Doc takes Ava’s pulse and blood pressure, sticks a little torch in her eyes and ears, and presses around her ears and neck, checking her glands, I guess. All of a sudden, I feel queasy. Last time a doctor poked and prodded me, I … let’s just say, it wasn’t a fun time. Probably why I haven’t been to a doctor since. I switch my gaze to the poster meant for kids, all bright colors and fluffy bunnies, and focus on regulating my breathing.

“You okay, son?”

Doc has the hearing of a bat and the eyes of an eagle.

“Cam?” Now Ava’s worried.

I take a big breath in. “Yup, fine.”

“You’ve gone the color of oatmeal,” Ava insists.

“Put your head down between your knees,” says Doc.

It sounds like an order. I obey.

“Breathe in for four … hold for four … out for four…”

Circular breathing. I know this. Recommended for panic attacks, too. Least I’m not having one of those. This time.

Ava rubs my back. Ironic. She’s supposed to be the patient here. Ironic and embarrassing.

The nausea is subsiding. Slowly, I raise my head. Doc hands me a cup of water, but makes no further comment, for which I’m grateful.

“Okay,” he says to Ava. “Bloodwork this morning. I’ll call you as soon as I have the results.”

Ava gives him a quick peck on the cheek. “Thanks, Doc.”

Then she takes hold of my arm. Like I’m an invalid needing to be helped out of my chair. I resist the urge to yank it free. That’s my fragile male ego talking, and I’m not going down that road again.

“Want to grab some coffee?” she asks when we’re safely past the Priscilla gorgon and out on the street.

“Any bars open at this hour?”

It’s a joke. Mostly.

“How about coffee and a donut at the Creamery? Buy five, get one free?”

“Sold.”

Two donuts down, Ava asks the question I was praying she wouldn’t.

“You were okay at the hospital on Saturday night,” she says. “I would have thought that was a worse place to be?”

“I was jacked up on adrenaline then,” I tell her. “Didn’t have time to look around me. Just kept my eyes on you.”

“Danny hates needles,” she says, obviously trying to make me feel like less of an idiot. “All his breezy charm fails him, and he becomes a sweaty, gibbering mess.”

Good.
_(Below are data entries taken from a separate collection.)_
63. (arm)
   H2O + phosphoprotein → pmet_HMR_9578  (cytosol)
   Genes: PPP5C or PHLPP2 or CTDP1 or PPP2R3A or PPP2R2C or DUSP13B or DUSP12 or PHLPP1 or SSH1 or PPEF1 or PPM1F or CDKN3 or PPM1A or PPP2CB or PPP2R1A or PPP3CB or DUSP3 or PTPMT1 or DUSP16 or EPM2A or DUSP22 or PPP2CA or PPM1G or PPP6C or PPP1R3C or DUSP1 or DUSP4 or PPP3CC or RPAP2 or STYXL1 or DUSP9 or PPP1R1B or ILKAP or DUSP26 or PPP1R1A or PPP2R1B or PPM1B or DUSP5 or PPP3CA or DUSP6 or SSH2 or DUSP10 or DUSP11 or CTDSP1 or CTDSPL or DUSP15 or PPP4C or PPP1R3A or PPEF2 or PPP2R2B or DUSP2 or DUSP23 or SSU72 or DUSP19 or PPM1K or DUSP7 or PPM1M or UBLCP1 or DUSP18 or ENSG00000167393 or PPM1D or PPP1CA or SSH3 or PPM1E or CTDSP2 or PPP1R2 or DUSP8 or PPP1CC or PPP3R2 or DUSP28 or DUSP29 or DUSP21 or STYXL2 or PPP1CB or PPP3R1 or PPP2R2A or PGAM5 or DUSP14

64. (No1)
   pmet_HMR_9578 [cytosol] + 1.634e-06 prot_P53041 [extracellular] → [protein] [cytosol] + Pi [cytosol]
   Genes: PPP5C

65. (No2)
   pmet_HMR_9578 [cytosol] + 1.634e-06 prot_Q6ZVD8 [extracellular] → [protein] [cytosol] + Pi [cytosol]
   Genes: PHLPP2

66. (No3)
   pmet_HMR_9578 [cytosol] + 1.634e-06 prot_Q9Y5B0 [extracellular] → [protein] [cytosol] + Pi [cytosol]
   Genes: CTDP1

67. (No4)
   pmet_HMR_9578 [cytosol] + 2.8607e-07 prot_Q06190 [extracellular] → [protein] [cytosol] + Pi [cytosol]
   Genes: PPP2R3A

68. (No5)
   pmet_HMR_9578 [cytosol] + 2.8607e-07 prot_Q9Y2T4 [extracellular] → [protein] [cytosol] + Pi [cytosol]
   Genes: PPP2R2C

69. (No6)
   1.0767e-06 prot_Q6B8I1 [extracellular] + pmet_HMR_9578 [cytosol] → [protein] [cytosol] + Pi [cytosol]
   Genes: DUSP13B

70. (No7)
   1.0767e-06 prot_Q9UNI6 [extracellular] + pmet_HMR_9578 [cytosol] → [protein] [cytosol] + Pi [cytosol]
   Genes: DUSP12

71. (No8)
   pmet_HMR_9578 [cytosol] + 1.634e-06 prot_O60346 [extracellular] → [protein] [cytosol] + Pi [cytosol]
   Genes: PHLPP1

72. (No9)
   1.0767e-06 prot_Q8WYL5 [extracellular] + pmet_HMR_9578 [cytosol] → [protein] [cytosol] + Pi [cytosol]
   Genes: SSH1

73. (No10)
   pmet_HMR_9578 [cytosol] + 1.634e-06 prot_O14829 [extracellular] → [protein] [cytosol] + Pi [cytosol]
   Genes: PPEF1

74. (No11)
   pmet_HMR_9578 [cytosol] + 1.634e-06 prot_P49593 [extracellular] → [protein] [cytosol] + Pi [cytosol]
   Genes: PPM1F

75. (No12)
   1.0767e-06 prot_Q16667 [extracellular] + pmet_HMR_9578 [cytosol] → [protein] [cytosol] + Pi [cytosol]
   Genes: CDKN3

76. (No13)
   pmet_HMR_9578 [cytosol] + 1.634e-06 prot_P35813 [extracellular] → [protein] [cytosol] + Pi [cytosol]
   Genes: PPM1A

77. (No14)
   pmet_HMR_9578 [cytosol] + 1.634e-06 prot_P62714 [extracellular] → [protein] [cytosol] + Pi [cytosol]
   Genes: PPP2CB

78. (No15)
   pmet_HMR_9578 [cytosol] + 2.8607e-07 prot_P30153 [extracellular] → [protein] [cytosol] + Pi [cytosol]
   Genes: PPP2R1A

79. (No16)
   pmet_HMR_9578 [cytosol] + 1.634e-06 prot_P16298 [extracellular] → [protein] [cytosol] + Pi [cytosol]
   Genes: PPP3CB

80. (No17)
   1.0767e-06 prot_P51452 [extracellular] + pmet_HMR_9578 [cytosol] → [protein] [cytosol] + Pi [cytosol]
   Genes: DUSP3

81. (No18)
   1.0767e-06 prot_Q8WUK0 [extracellular] + pmet_HMR_9578 [cytosol] → [protein] [cytosol] + Pi [cytosol]
   Genes: PTPMT1

82. (No19)
   1.0767e-06 prot_Q9BY84 [extracellular] + pmet_HMR_9578 [cytosol] → [protein] [cytosol] + Pi [cytosol]
   Genes: DUSP16

83. (No20)
   2.8607e-07 prot_O95278 [extracellular] + pmet_HMR_9578 [cytosol] → [protein] [cytosol] + Pi [cytosol]
   Genes: EPM2A

84. (No21)
   1.0767e-06 prot_Q9NRW4 [extracellular] + pmet_HMR_9578 [cytosol] → [protein] [cytosol] + Pi [cytosol]
   Genes: DUSP22

85. (No22)
   pmet_HMR_9578 [cytosol] + 1.634e-06 prot_P67775 [extracellular] → [protein] [cytosol] + Pi [cytosol]
   Genes: PPP2CA

86. (No23)
   pmet_HMR_9578 [cytosol] + 1.634e-06 prot_O15355 [extracellular] → [protein] [cytosol] + Pi [cytosol]
   Genes: PPM1G

87. (No24)
   pmet_HMR_9578 [cytosol] + 1.634e-06 prot_O00743 [extracellular] → [protein] [cytosol] + Pi [cytosol]
   Genes: PPP6C

88. (No25)
   2.8607e-07 prot_Q9UQK1 [extracellular] + pmet_HMR_9578 [cytosol] → [protein] [cytosol] + Pi [cytosol]
   Genes: PPP1R3C

89. (No26)
   1.0767e-06 prot_P28562 [extracellular] + pmet_HMR_9578 [cytosol] → [protein] [cytosol] + Pi [cytosol]
   Genes: DUSP1

90. (No27)
   1.0767e-06 prot_Q13115 [extracellular] + pmet_HMR_9578 [cytosol] → [protein] [cytosol] + Pi [cytosol]
   Genes: DUSP4

91. (No28)
   pmet_HMR_9578 [cytosol] + 1.634e-06 prot_P48454 [extracellular] → [protein] [cytosol] + Pi [cytosol]
   Genes: PPP3CC

92. (No29)
   pmet_HMR_9578 [cytosol] + 1.634e-06 prot_Q8IXW5 [extracellular] → [protein] [cytosol] + Pi [cytosol]
   Genes: RPAP2

93. (No30)
   2.8607e-07 prot_Q9Y6J8 [extracellular] + pmet_HMR_9578 [cytosol] → [protein] [cytosol] + Pi [cytosol]
   Genes: STYXL1

94. (No31)
   1.0767e-06 prot_Q99956 [extracellular] + pmet_HMR_9578 [cytosol] → [protein] [cytosol] + Pi [cytosol]
   Genes: DUSP9

95. (No32)
   pmet_HMR_9578 [cytosol] + 2.8607e-07 prot_Q9UD71 [extracellular] → [protein] [cytosol] + Pi [cytosol]
   Genes: PPP1R1B

96. (No33)
   pmet_HMR_9578 [cytosol] + 1.634e-06 prot_Q9H0C8 [extracellular] → [protein] [cytosol] + Pi [cytosol]
   Genes: ILKAP

97. (No34)
   1.0767e-06 prot_Q9BV47 [extracellular] + pmet_HMR_9578 [cytosol] → [protein] [cytosol] + Pi [cytosol]
   Genes: DUSP26

98. (No35)
   pmet_HMR_9578 [cytosol] + 2.8607e-07 prot_Q13522 [extracellular] → [protein] [cytosol] + Pi [cytosol]
   Genes: PPP1R1A

99. (No36)
   pmet_HMR_9578 [cytosol] + 2.8607e-07 prot_P30154 [extracellular] → [protein] [cytosol] + Pi [cytosol]
   Genes: PPP2R1B

100. (No37)
   pmet_HMR_9578 [cytosol] + 1.634e-06 prot_O75688 [extracellular] → [protein] [cytosol] + Pi [cytosol]
   Genes: PPM1B

101. (No38)
   1.0767e-06 prot_Q16690 [extracellular] + pmet_HMR_9578 [cytosol] → [protein] [cytosol] + Pi [cytosol]
   Genes: DUSP5

102. (No39)
   pmet_HMR_9578 [cytosol] + 1.634e-06 prot_Q08209 [extracellular] → [protein] [cytosol] + Pi [cytosol]
   Genes: PPP3CA

103. (No40)
   1.0767e-06 prot_Q16828 [extracellular] + pmet_HMR_9578 [cytosol] → [protein] [cytosol] + Pi [cytosol]
   Genes: DUSP6

104. (No41)
   1.0767e-06 prot_Q76I76 [extracellular] + pmet_HMR_9578 [cytosol] → [protein] [cytosol] + Pi [cytosol]
   Genes: SSH2

105. (No42)
   1.0767e-06 prot_Q9Y6W6 [extracellular] + pmet_HMR_9578 [cytosol] → [protein] [cytosol] + Pi [cytosol]
   Genes: DUSP10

After last night, Ava’s brother Danny is second to Jerkson on my grudge list.

Ava fixes me with her blue gaze. She’s got a little sugar around her mouth. I reach out with my thumb to brush it off and she catches my hand.

“Cam, this is all part of the PTSD, right?”

There are times I appreciate her directness. This isn’t one of them. My feet are itching to move—out of this chair, out of this place, away from this conversation.

“Ava, can we just say that I did not enjoy my stay in the army hospital, and leave it at that?”